_Required action_
Transcribe only part of the material below: the lines from the one containing "L-histidinol phosphate + 2-oxoglutarate" through the one containing "L-histidinol + 2", inclusive, exactly as written.

_Information_
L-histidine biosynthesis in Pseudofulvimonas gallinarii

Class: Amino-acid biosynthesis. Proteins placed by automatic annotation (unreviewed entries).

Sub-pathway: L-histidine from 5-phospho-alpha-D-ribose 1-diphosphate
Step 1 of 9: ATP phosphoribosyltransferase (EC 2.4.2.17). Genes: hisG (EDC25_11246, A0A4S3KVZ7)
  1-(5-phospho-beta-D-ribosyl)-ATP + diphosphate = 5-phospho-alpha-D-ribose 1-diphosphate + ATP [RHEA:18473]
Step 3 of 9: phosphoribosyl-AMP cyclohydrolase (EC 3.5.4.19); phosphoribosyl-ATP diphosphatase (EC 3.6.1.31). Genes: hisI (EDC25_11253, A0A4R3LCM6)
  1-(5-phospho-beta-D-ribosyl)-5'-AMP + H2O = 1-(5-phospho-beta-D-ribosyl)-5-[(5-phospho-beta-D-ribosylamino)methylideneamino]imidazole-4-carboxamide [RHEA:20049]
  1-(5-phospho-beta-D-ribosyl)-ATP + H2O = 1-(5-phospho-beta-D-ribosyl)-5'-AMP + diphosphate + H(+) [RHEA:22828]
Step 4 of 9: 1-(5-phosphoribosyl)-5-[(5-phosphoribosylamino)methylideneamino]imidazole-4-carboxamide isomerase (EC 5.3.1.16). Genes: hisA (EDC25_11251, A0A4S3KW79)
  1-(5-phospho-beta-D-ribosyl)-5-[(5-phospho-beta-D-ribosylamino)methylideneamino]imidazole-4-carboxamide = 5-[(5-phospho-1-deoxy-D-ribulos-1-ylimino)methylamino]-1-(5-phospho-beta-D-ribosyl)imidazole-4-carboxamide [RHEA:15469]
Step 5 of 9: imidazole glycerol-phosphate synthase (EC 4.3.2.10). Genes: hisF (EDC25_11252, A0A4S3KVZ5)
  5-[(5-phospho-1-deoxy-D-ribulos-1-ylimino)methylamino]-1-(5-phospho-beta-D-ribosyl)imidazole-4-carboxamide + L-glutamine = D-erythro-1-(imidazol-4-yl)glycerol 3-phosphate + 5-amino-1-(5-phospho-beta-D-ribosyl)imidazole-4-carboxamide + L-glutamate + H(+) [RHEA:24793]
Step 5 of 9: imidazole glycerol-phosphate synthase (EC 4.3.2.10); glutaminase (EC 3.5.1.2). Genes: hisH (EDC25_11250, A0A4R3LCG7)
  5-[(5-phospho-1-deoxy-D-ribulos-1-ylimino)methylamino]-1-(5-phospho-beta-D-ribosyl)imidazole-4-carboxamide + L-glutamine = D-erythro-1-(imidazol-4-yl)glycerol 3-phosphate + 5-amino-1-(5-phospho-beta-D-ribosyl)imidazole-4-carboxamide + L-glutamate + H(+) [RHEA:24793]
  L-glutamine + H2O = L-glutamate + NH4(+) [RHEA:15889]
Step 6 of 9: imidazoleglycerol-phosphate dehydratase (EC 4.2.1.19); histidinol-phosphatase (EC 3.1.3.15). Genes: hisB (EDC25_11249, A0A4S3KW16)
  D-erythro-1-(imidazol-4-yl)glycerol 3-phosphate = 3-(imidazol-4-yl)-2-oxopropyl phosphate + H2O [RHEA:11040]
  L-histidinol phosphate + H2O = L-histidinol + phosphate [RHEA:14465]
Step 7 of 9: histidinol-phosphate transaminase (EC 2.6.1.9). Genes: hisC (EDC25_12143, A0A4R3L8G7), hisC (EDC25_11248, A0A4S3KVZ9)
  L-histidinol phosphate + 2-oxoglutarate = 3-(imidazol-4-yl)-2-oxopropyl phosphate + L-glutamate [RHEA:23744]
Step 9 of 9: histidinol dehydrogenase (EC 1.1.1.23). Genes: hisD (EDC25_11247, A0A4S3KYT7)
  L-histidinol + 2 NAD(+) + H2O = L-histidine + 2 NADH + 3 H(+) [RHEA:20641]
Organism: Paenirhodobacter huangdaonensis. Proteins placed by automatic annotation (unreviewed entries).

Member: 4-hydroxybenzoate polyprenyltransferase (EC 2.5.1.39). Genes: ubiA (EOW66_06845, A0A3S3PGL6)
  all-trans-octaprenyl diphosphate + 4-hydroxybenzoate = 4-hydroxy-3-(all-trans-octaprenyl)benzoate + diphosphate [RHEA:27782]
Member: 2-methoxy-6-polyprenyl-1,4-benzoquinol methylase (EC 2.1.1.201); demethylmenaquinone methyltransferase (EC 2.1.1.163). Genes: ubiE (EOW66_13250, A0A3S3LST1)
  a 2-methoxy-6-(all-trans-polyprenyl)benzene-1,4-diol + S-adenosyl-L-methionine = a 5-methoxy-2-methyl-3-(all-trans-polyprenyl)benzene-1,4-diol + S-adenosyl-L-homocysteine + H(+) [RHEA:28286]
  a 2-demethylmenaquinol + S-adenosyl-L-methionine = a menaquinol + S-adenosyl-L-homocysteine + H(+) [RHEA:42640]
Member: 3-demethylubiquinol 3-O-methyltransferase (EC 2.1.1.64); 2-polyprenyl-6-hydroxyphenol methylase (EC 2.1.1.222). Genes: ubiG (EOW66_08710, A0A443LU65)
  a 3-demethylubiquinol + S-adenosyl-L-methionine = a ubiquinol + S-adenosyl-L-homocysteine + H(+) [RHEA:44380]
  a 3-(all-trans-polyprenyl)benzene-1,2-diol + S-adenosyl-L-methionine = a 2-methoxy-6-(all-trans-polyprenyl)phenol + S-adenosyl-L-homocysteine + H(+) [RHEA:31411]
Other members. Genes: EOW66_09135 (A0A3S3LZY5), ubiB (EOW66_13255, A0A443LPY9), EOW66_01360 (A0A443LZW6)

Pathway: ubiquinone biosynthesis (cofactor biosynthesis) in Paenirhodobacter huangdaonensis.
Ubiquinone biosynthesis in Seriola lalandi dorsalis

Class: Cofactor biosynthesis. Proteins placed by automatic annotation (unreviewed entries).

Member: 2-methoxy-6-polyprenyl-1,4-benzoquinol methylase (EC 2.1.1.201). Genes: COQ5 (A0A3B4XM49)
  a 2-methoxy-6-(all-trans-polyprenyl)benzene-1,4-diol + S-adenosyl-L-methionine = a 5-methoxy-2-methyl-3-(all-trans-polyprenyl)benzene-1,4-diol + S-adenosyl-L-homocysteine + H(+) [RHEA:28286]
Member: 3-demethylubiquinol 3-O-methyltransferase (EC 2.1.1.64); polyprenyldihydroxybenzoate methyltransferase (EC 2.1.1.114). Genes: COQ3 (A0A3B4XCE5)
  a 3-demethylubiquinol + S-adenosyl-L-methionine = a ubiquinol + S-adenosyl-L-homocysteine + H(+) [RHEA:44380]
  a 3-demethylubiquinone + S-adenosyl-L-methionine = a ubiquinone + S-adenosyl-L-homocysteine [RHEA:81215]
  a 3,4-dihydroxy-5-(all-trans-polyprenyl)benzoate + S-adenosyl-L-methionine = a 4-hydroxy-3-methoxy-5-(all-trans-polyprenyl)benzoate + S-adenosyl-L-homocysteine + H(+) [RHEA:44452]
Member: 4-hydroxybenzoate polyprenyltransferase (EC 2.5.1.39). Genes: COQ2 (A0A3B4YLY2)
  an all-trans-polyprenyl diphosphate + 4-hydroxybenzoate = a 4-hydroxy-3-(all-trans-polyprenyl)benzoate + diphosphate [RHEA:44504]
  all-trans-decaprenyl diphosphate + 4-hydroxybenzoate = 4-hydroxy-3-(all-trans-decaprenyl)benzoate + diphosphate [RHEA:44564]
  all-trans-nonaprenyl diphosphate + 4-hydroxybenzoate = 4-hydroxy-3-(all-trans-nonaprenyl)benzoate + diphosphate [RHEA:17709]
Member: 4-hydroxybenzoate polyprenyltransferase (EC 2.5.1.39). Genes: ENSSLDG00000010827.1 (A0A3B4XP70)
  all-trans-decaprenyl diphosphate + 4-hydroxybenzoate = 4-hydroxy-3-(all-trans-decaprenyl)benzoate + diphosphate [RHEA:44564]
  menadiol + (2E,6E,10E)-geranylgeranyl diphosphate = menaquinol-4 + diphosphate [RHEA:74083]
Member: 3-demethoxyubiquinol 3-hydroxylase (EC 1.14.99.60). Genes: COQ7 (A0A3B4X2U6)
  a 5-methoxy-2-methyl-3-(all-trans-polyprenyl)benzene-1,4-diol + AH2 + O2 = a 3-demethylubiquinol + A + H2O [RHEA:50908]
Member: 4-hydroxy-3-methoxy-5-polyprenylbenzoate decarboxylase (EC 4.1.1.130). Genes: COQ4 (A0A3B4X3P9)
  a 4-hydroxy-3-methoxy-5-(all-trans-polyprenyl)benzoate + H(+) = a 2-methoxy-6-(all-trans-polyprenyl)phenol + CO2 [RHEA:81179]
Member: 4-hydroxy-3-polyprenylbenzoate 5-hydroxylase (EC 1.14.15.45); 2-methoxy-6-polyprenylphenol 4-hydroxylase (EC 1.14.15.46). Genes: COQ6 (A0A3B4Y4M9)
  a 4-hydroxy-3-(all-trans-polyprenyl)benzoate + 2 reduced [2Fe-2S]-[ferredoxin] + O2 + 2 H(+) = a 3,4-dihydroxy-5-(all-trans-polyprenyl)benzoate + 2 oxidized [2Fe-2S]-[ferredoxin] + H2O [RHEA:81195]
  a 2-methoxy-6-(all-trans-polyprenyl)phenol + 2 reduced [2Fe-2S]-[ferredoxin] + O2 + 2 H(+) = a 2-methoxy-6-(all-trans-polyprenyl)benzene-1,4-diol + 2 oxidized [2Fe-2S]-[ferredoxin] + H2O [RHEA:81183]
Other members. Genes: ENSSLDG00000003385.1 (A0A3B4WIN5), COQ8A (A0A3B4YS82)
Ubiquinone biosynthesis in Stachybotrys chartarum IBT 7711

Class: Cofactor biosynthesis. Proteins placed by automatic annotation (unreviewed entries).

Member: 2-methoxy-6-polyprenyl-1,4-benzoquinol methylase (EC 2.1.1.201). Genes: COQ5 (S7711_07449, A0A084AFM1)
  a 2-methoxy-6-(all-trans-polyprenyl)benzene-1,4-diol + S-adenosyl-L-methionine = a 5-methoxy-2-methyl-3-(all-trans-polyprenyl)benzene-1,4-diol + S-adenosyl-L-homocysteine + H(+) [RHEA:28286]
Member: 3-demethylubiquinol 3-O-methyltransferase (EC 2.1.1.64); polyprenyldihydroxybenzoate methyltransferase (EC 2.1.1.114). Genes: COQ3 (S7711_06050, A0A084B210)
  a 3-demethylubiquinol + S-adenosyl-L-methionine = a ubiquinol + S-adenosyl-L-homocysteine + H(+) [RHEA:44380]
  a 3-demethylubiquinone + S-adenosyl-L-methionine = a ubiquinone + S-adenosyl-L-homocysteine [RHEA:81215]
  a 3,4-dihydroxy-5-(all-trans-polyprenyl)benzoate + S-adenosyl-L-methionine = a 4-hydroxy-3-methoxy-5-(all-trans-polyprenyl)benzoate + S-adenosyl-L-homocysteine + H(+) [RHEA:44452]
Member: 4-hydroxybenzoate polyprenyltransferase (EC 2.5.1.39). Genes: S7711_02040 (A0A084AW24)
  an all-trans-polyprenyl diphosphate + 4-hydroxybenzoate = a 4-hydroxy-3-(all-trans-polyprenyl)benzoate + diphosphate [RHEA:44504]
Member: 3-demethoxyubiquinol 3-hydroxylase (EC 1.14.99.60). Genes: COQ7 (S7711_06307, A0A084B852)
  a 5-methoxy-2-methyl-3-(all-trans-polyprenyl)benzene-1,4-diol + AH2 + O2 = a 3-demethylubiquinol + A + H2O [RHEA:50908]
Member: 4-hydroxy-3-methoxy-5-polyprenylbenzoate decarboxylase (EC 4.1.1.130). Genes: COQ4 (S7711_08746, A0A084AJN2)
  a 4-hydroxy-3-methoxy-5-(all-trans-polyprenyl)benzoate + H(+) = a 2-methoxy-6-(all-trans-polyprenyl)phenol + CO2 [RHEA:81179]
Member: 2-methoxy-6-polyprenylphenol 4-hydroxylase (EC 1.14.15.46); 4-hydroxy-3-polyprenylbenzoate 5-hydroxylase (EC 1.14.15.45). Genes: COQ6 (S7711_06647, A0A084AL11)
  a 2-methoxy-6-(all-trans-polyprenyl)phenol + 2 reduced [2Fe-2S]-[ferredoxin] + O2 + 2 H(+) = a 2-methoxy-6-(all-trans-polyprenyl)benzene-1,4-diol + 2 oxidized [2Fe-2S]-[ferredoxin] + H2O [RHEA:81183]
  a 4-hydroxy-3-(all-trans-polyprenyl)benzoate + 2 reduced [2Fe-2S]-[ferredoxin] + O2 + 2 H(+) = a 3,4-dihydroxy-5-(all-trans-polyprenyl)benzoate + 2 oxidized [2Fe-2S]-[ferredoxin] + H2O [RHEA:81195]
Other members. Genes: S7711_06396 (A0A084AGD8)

_Result_
  L-histidinol phosphate + 2-oxoglutarate = 3-(imidazol-4-yl)-2-oxopropyl phosphate + L-glutamate [RHEA:23744]
Step 9 of 9: histidinol dehydrogenase (EC 1.1.1.23). Genes: hisD (EDC25_11247, A0A4S3KYT7)
  L-histidinol + 2 NAD(+) + H2O = L-histidine + 2 NADH + 3 H(+) [RHEA:20641]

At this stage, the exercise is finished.